Kedua tubuh tanpa busana masih terbaring disana tertutupi selimut. Kedua insan itu masih menata deru nafasnya juga detak jantungnya. Jam sudah menunjukkan pukul 11 malam dan ini berarti sudah satu jam mereka bercinta.
"I love you so much Rea." Jin mencium pelipis Rea.
"I love you too mas ganteng." Respon Rea.
"Ahahaha. Mas ganteng? Jadi kamu mengakui aku ganteng gitu?" Tanya Jin yang masih mendekap Rea dalam pelukannya.
"Iya mas emang ganteng. Aku kan realistis dan jujur apa adanya. Salah satu mas jadi kandidat untuk menikah sama aku selain karena emang kinerja mas kan juga karena mas ganteng. Bahkan Uri juga dari awal bilang supaya aku mempertimbangkan mas karena salah satunya mas ganteng banget kata dia." Jelas Rea yang mendadak cerewet.
"Ya bagus deh kalo gitu. Berarti mata mereka semua sehat." Jawab Jin dengan kepercayaan diri tinggi.
"Mas minggir, aku mau ke kamar mandi bentar." Pamit Rea.
"Mau ngapain? Gak usah lah." Rengek Jin yang mendadak bucin.
"Ih gimana sih mas. Ya mau bersih-bersih lah. Lengket banget badan aku." Rea merengek.
"Ya tunggu bentar lah. Biar benih yang ku tanam disini bisa tumbuh." Tangan Jin nakal membelai kemaluan milik Rea di bawah sana.
"Ah mas ini loh tangannya loh." Rea menepisnya. Tentu saja dia masih malu walau dia dan Jin sudah melakukannya barusan.
"Eh tapi mas mendadak mendapat sebuah ide brilian terima kasih kepada otak encer Kanaka Jin Prawira." Kata Jin tiba-tiba bersemangat.
"Apa itu mas?" Rea serius penasaran.
"Aku harus tanam bibit lebih banyak supaya kemungkinan tumbuh lebih besar. Siapa tahu nanti bisa langsung keluar empat atau lima bayi dari perut kamu." Jin menatap Rea dengan senyum jahil penuh arti.
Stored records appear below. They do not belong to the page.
Path2Models BMID000000142227: genome-scale metabolic model of Salmonella enterica subsp. enterica serovar Javiana str. CFSAN001992
Generated automatically from KEGG and MetaCyc with the SuBliMinaL Toolbox for the Path2Models project (PMID 24180668). The file also holds 2073 placeholder transport steps without genes, one for each metabolite, which are not listed.

The model has 2183 reactions, 4084 metabolites and 1806 genes. Metabolites by compartment: intracellular 2026, extracellular 2025, biomass 33.
The model assigns no subsystems; reactions are grouped by the KEGG pathway of their KEGG reaction. Arrows are two-way because the pipeline did not curate directions.

Subsystems (reactions, genes):
- Reactions with no subsystem: 888, 583
- Purine metabolism: 104, 134
- Pyrimidine metabolism: 79, 83
- Arginine and proline metabolism: 54, 82
- Porphyrin and chlorophyll metabolism: 53, 62
- Amino sugar and nucleotide sugar metabolism: 47, 72
- Pyruvate metabolism: 44, 95
- Fatty acid biosynthesis: 43, 15
- Glycolysis / Gluconeogenesis: 41, 88
- Glyoxylate and dicarboxylate metabolism: 35, 61
- Cysteine and methionine metabolism: 34, 46
- Phenylalanine, tyrosine and tryptophan biosynthesis: 34, 44
- Glycine, serine and threonine metabolism: 32, 60
- Methane metabolism: 31, 76
- Pentose phosphate pathway: 31, 66
- Fructose and mannose metabolism: 31, 64
- Starch and sucrose metabolism: 31, 43
- Carbon fixation pathways in prokaryotes: 31, 84
- Alanine, aspartate and glutamate metabolism: 31, 57
- Glycerophospholipid metabolism: 30, 45
- Ubiquinone and other terpenoid-quinone biosynthesis: 29, 33
- Nicotinate and nicotinamide metabolism: 29, 31
- Fatty acid degradation: 28, 15
- Folate biosynthesis: 28, 27
- Galactose metabolism: 27, 37
- One carbon pool by folate: 27, 25
- Citrate cycle (TCA cycle): 26, 58
- Pentose and glucuronate interconversions: 26, 44
- Valine, leucine and isoleucine biosynthesis: 24, 32
- Aminoacyl-tRNA biosynthesis: 23, 53
- Glutathione metabolism: 22, 31
- Pantothenate and CoA biosynthesis: 22, 44
- Lipopolysaccharide biosynthesis: 22, 30
- Butanoate metabolism: 21, 41
- Nitrogen metabolism: 21, 34
- Carbon fixation in photosynthetic organisms: 20, 47
- Fatty acid elongation: 20, 11
- Tyrosine metabolism: 20, 23
- Propanoate metabolism: 19, 40
- Histidine metabolism: 19, 24
- Vitamin B6 metabolism: 18, 17
- Biotin metabolism: 18, 17
- Valine, leucine and isoleucine degradation: 16, 12
- Terpenoid backbone biosynthesis: 16, 22
- Lysine biosynthesis: 16, 26
- Ascorbate and aldarate metabolism: 15, 34
- Peptidoglycan biosynthesis: 14, 23
- Thiamine metabolism: 14, 15
- Sulfur metabolism: 13, 23
- Riboflavin metabolism: 13, 16
- Glycerolipid metabolism: 12, 20
- Selenocompound metabolism: 12, 22
- Biosynthesis of unsaturated fatty acids: 10, 15
- Cyanoamino acid metabolism: 10, 16
- Phenylalanine metabolism: 10, 13
- Tryptophan metabolism: 8, 9
- Benzoate degradation: 8, 9
- Chlorocyclohexane and chlorobenzene degradation: 8, 1
- D-Glutamine and D-glutamate metabolism: 7, 20
- beta-Alanine metabolism: 7, 12
- Streptomycin biosynthesis: 7, 13
- Lysine degradation: 6, 6
- alpha-Linolenic acid metabolism: 6, 5
- Lipoic acid metabolism: 6, 4
- Steroid degradation: 6, 0
- Inositol phosphate metabolism: 5, 5
- Taurine and hypotaurine metabolism: 5, 15
- C5-Branched dibasic acid metabolism: 5, 17
- Aminobenzoate degradation: 4, 5
- Xylene degradation: 4, 5
- Phosphonate and phosphinate metabolism: 4, 6
- Polyketide sugar unit biosynthesis: 4, 10
- Ether lipid metabolism: 4, 1
- Arachidonic acid metabolism: 4, 3
- Naphthalene degradation: 4, 5
- Nitrotoluene degradation: 4, 9
- Phenylpropanoid biosynthesis: 4, 2
- Biosynthesis of siderophore group nonribosomal peptides: 3, 8
- Glucosinolate biosynthesis: 3, 4
- Dioxin degradation: 3, 5
- Toluene degradation: 3, 2
- Geraniol degradation: 2, 2
- Novobiocin biosynthesis: 2, 4
- Isoquinoline alkaloid biosynthesis: 2, 2
- Tropane, piperidine and pyridine alkaloid biosynthesis: 2, 4
- Fluorobenzoate degradation: 2, 1
- D-Alanine metabolism: 2, 8
- Sphingolipid metabolism: 2, 2
- Chloroalkane and chloroalkene degradation: 2, 4
- Butirosin and neomycin biosynthesis: 2, 2
- Limonene and pinene degradation: 2, 2
- Caprolactam degradation: 2, 2
- Retinol metabolism: 2, 2
- Synthesis and degradation of ketone bodies: 1, 1
- Benzoxazinoid biosynthesis: 1, 3
- Biosynthesis of vancomycin group antibiotics: 1, 4
- Tetracycline biosynthesis: 1, 4
- Aflatoxin biosynthesis: 1, 4
- Biosynthesis of type II polyketide products: 1, 1
- Linoleic acid metabolism: 1, 1
- Zeatin biosynthesis: 1, 1
- Glycosaminoglycan degradation: 1, 1
- Biosynthesis of ansamycins: 1, 4
- Polycyclic aromatic hydrocarbon degradation: 1, 1
- Ethylbenzene degradation: 1, 2

Biomass reaction BIOMASS_REACTION: glycine + L-tyrosine zwitterion + L-aspartate(1-) + L-lysinium(1+) + L-threonine zwitterion + L-isoleucine zwitterion + L-leucine zwitterion + L-valine zwitterion + L-argininium(1+) + L-asparagine zwitterion + glutamate(1-) + L-glutamine zwitterion + L-proline + L-histidine zwitterion + L-alanine zwitterion + L-serine + L-cysteine zwitterion + L-methionine zwitterion + L-phenylalanine + L-tryptophan zwitterion + AMP + GMP(3-) + CMP + UMP(2-) + dAMP + dGMP(2-) + dCMP(2-) + dTMP + glycogen + ATP => ADP + phosphate + biomass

"Ya ampun mas. Gak ada begitu rumusnya. Dikira aku kucing apa?" Rea cemberut yang mengundang tawa renyah Jin.
Malam itu berakhir dengan Jin yang meminta jatahnya lagi, lagi, dan lagi. Mereka bahkan melakukannya di seluruh penjuru ruangan. Sofa, kamar mandi, bahkan dapur. Kegiatan super panas yang pada akhirnya berakhir pada pukul empat pagi. Mata yang sangat berat dan tubuh yang benar-benar lelah membuat Rea tertidur sedang Jin memeluk pinggang istrinya dengan mata hampir terpejam.
"Egois gak sih kalo aku minta kamu jangan pergi-pergi lagi Re? Aku jadi takut kalo besok bangun bukan kamu lagi yang ada di sebelah aku." Jin berbisik hampir tak terdengar.
Jin tentu saja bukan membenci Gia dan Uri, tapi setelah malam ini, perasaanya pada Rea menjadi begitu nyata. Dia ingin Rea yang menyambutnya sepulang kerja, menemaninya minum kopi, dan berbaring disampingnya saat tidur. Jin ingin memiliki Rea dan waktunya seutuhnya.